Fuel lourd et fumées toxiques
L’usage du fuel lourd à haute teneur en soufre comme carburant, même quand ils sont à quai, explique dans une large mesure le très mauvais score des navires de croisière. « Les navires de croisière de luxe sont des villes flottantes propulsées par certains des carburants les plus sales possibles. Les villes interdisent, à juste titre, leur accès aux véhicules diesel polluants, mais elles donnent le feu vert à des compagnies qui rejettent des fumées toxiques qui provoquent un tort incommensurable aux personnes à bord et à terre. C’est inacceptable », affirme haut et fort Faig Abbasov, le responsable « maritime » de T&E.
Même après l’entrée en vigueur de la nouvelle norme mondiale de 0,5 % d’émissions pour les navires, le transport maritime continuera à émettre beaucoup plus de soufre que toutes les voitures réunies, ajoute T&E. Le soufre n’est pas seul en cause. Les navires de croisière seraient en outre responsables d’émissions d’oxyde d’azote (NOx) correspondant à 15 % du volume de ce gaz émis par le parc automobile européen. Dans des pays moins peuplés comme la Norvège, le Danemark, la Grèce, la Croatie ou Malte, « une poignée de navires génèrent plus de NOx que la majorité des voitures ».
Pour une norme zéro émissions
T&E plaide pour l’instauration d’une norme zéro émissions dans les ports pour les navires de croisière, qui pourrait être étendue à d’autres types de navire. L’organisation est évidemment également partisane d’une extension à tout le littoral européen des zones SECA où prévalent des normes strictes en matière de pollution atmosphérique. Enfin, elle réclame une réglementation en matière d’émissions de NOx par les navires.
« Il existe suffisamment de technologies matures pour nettoyer la navigation de croisière, assure Faig Abbasov. Le secteur des croisières n’est apparemment pas disposé à franchir le pas volontairement, donc les gouvernements doivent rendre obligatoires les normes zéro émissions ».
La France n’est pas épargnée
Dans le classement établi par T&E des pays les plus exposés aux émissions de soufre par les navires de croisières, la France se classe en quatrième place, derrière l’Espagne, l’Italie et la Grèce et devant la Norvège.
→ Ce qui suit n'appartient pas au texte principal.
Efferocytosis - Solanum dulcamara (climbing nightshade)
KEGG pathway sdul04148
Organism: Solanum dulcamara (climbing nightshade) (Eukaryotes > Plants > Eudicots > Nightshade family)
Class: Cellular Processes > Transport and catabolism

Interactions and regulation (reference wiring, genes placed by orthology)
  Key: -> activation, -| inhibition, => induced expression, =| repressed expression, --- binding, -+- dissociation, ..> indirect effect, -/- lost interaction, ... state change.
  129886360 [DRS2] group (129886360 [DRS2], 129887524 [DRS2], 129877100 [DRS2], 129880250 [DRS2]) --- 129889052 [TMEM30]/129881043 [TMEM30]/129874243 [TMEM30]
  129886360 [DRS2] group ... Phosphatidylserine
  129896786 [MAP2K1] phosphorylates 129902119 [ERK]
  129902119 [ERK] => 129891112 [ATP2A] (indirect effect)
  129899094 [RAB5C]/129873062 [RAB5C] --- 129880477 [VPS3] group (129880477 [VPS3], 129880699 [VPS8], 129899063 [VPS11], 129891703 [VPS16], 129898803 [VPS18], 129881108 [VPS33A])
  S-Adenosyl-L-methionine -> 129886169 [DNMT3]
  129886169 [DNMT3] -| 129892130 [DUSP2S]/129870963 [DUSP2S] (indirect effect)
  129892130 [DUSP2S]/129870963 [DUSP2S] -| 129902119 [ERK]
  129873733 [PQLC2] ... L-Arginine
  129899063 [VPS11] group (129899063 [VPS11], 129891703 [VPS16], 129898803 [VPS18], 129881108 [VPS33A], 129891498 [VPS39], 129873511 [VPS39], 129899219 [VPS41], 129902339 [VPS41]) --- 129885457 [RAB7A] group (129885457 [RAB7A], 129887128 [RAB7A], 129903247 [RAB7A], 129895913 [RAB7A])

Genes
  129873128: sphingosine kinase 1 [K04718; EC 2.7.1.91]
  129895749: sphingosine kinase 1-like isoform X1 [K04718; EC 2.7.1.91]
  129902119: mitogen-activated protein kinase homolog NTF6 [K04371; EC 2.7.11.24]
  129896786: mitogen-activated protein kinase kinase 6 [K04368; EC 2.7.12.2]
  129886169: PWWP domain-containing protein 1-like [K17398; EC 2.1.1.37]
  129891112: calcium-transporting ATPase 3, endoplasmic reticulum-type isoform X1 [K05853; EC 7.2.2.10]
  129892130: protein-tyrosine-phosphatase IBR5-like [K04459; EC 3.1.3.16, 3.1.3.48]
  129870963: protein-tyrosine-phosphatase IBR5-like [K04459; EC 3.1.3.16, 3.1.3.48]
  129886360: phospholipid-transporting ATPase 1 isoform X1 [K14802; EC 7.6.2.1]
  129887524: phospholipid-transporting ATPase 3-like isoform X1 [K14802; EC 7.6.2.1]
  129877100: phospholipid-transporting ATPase 1-like [K14802; EC 7.6.2.1]
  129880250: phospholipid-transporting ATPase 3-like isoform X1 [K14802; EC 7.6.2.1]
  129889052: putative ALA-interacting subunit 2 [K26935]
  129881043: ALA-interacting subunit 1-like [K26935]
  129874243: ALA-interacting subunit 5-like [K26935]
  129885316: rac-like GTP-binding protein 5 [K04392]
  129886784: rac-like GTP-binding protein 5 [K04392]
  129877226: rac-like GTP-binding protein ARAC3 isoform X1 [K04392]
  129891084: rac-like GTP-binding protein ARAC7 [K04392]
  129871487: rac-like GTP-binding protein ARAC7 isoform X1 [K04392]
  129871997: rac-like GTP-binding protein RAC13 [K04392]
  129872244: rac-like GTP-binding protein RHO1 [K04392]
  129873592: rac-like GTP-binding protein ARAC1 [K04392]
  129895655: rac-like GTP-binding protein RHO1 [K04392]
  129896703: rac-like GTP-binding protein 3 isoform X1 [K04392]
  129886095: calreticulin [K08057]
  129881156: calreticulin-3-like [K08057]
  129882095: calreticulin-3-like [K08057]
  129899094: ras-related protein RABF1 [K07889]
  129873062: ras-related protein RHN1 isoform X1 [K07889]
  129880477: vacuolar sorting protein 3 isoform X1 [K20177]
  129880699: uncharacterized protein LOC129880699 isoform X1 [K20178]
  129899063: vacuolar protein-sorting-associated protein 11 homolog [K20179]
  129891703: protein VACUOLELESS1 [K20180]
  129898803: vacuolar sorting protein 18 [K20181]
  129881108: vacuolar protein-sorting-associated protein 33 homolog [K20182]
  129891498: vacuolar sorting protein 39-like [K20183]
  129873511: vacuolar sorting protein 39-like isoform X1 [K20183]
  129899219: vacuolar protein sorting-associated protein 41 homolog [K20184]
  129902339: vacuolar protein sorting-associated protein 41 homolog [K20184]
  129885457: ras-related protein RABG3f [K07897; EC 3.6.5.2]
  129887128: ras-related protein Rab7-like isoform X1 [K07897; EC 3.6.5.2]
  129903247: ras-related protein Rab7 [K07897; EC 3.6.5.2]
  129895913: ras-related protein Rab7 [K07897; EC 3.6.5.2]
  129873733: probable vacuolar amino acid transporter YPQ1 [K23678]
  129886693: arginase 1, mitochondrial isoform X1 [K01476; EC 3.5.3.1]
  129903146: ornithine decarboxylase [K01581; EC 4.1.1.17]
  129895999: ornithine decarboxylase-like [K01581; EC 4.1.1.17]
  129870154: cytochrome b-c1 complex subunit Rieske, mitochondrial [K00411; EC 7.1.1.8]
  129902249: triacylglycerol lipase 1 isoform X1 [K01052; EC 3.1.1.13]
  129872796: triacylglycerol lipase 2-like [K01052; EC 3.1.1.13]
  129872812: triacylglycerol lipase 2-like [K01052; EC 3.1.1.13]
  129895170: triacylglycerol lipase 2-like isoform X1 [K01052; EC 3.1.1.13]
  129873663: triacylglycerol lipase 2-like [K01052; EC 3.1.1.13]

Toutefois, aucun port français n’apparaît dans le Top 5 des villes d’escales les plus touchées. Barcelone (105 escales équivalant aux émissions de 560 000 voitures), Palma de Majorque, Venise, Civitavecchia et Southampton y occupent les positions – fort peu enviables – de tête.
Le fait que la Méditerranée n’est pas encore une SECA contribue à la forte représentation des ports de ce bassin, même si Marseille, qui se classe huitième, se trouve naturellement dans la même situation que les ports espagnols et italiens cités. Mais être dans une SECA ne suffit pas : au Danemark, les navires de croisière ont émis en 2017 dix-huit fois plus d’oxyde de soufre que les 2,5 millions de voitures que conduisent les Danois. Cela illustre l’efficacité des normes imposées aux carburants routiers, constate T&E.
Cette ONG cite bien Marseille quand il est question de l’oxyde d’azote. Les 57 navires de croisière qui ont fait escale dans la cité phocéenne en 2017, y auraient émis « presqu’autant de NOx qu’un quart des 340 000 voitures circulant dans la ville ». Les émissions de SOx y auraient été « de deux à cinq fois supérieures » à celles des voitures. Dans le tableau de la pollution par SOx, Le Havre arrive en 21e position, Monte-Carlo est 40 e, Cannes 41e, La Seyne-sur-Mer 49 e.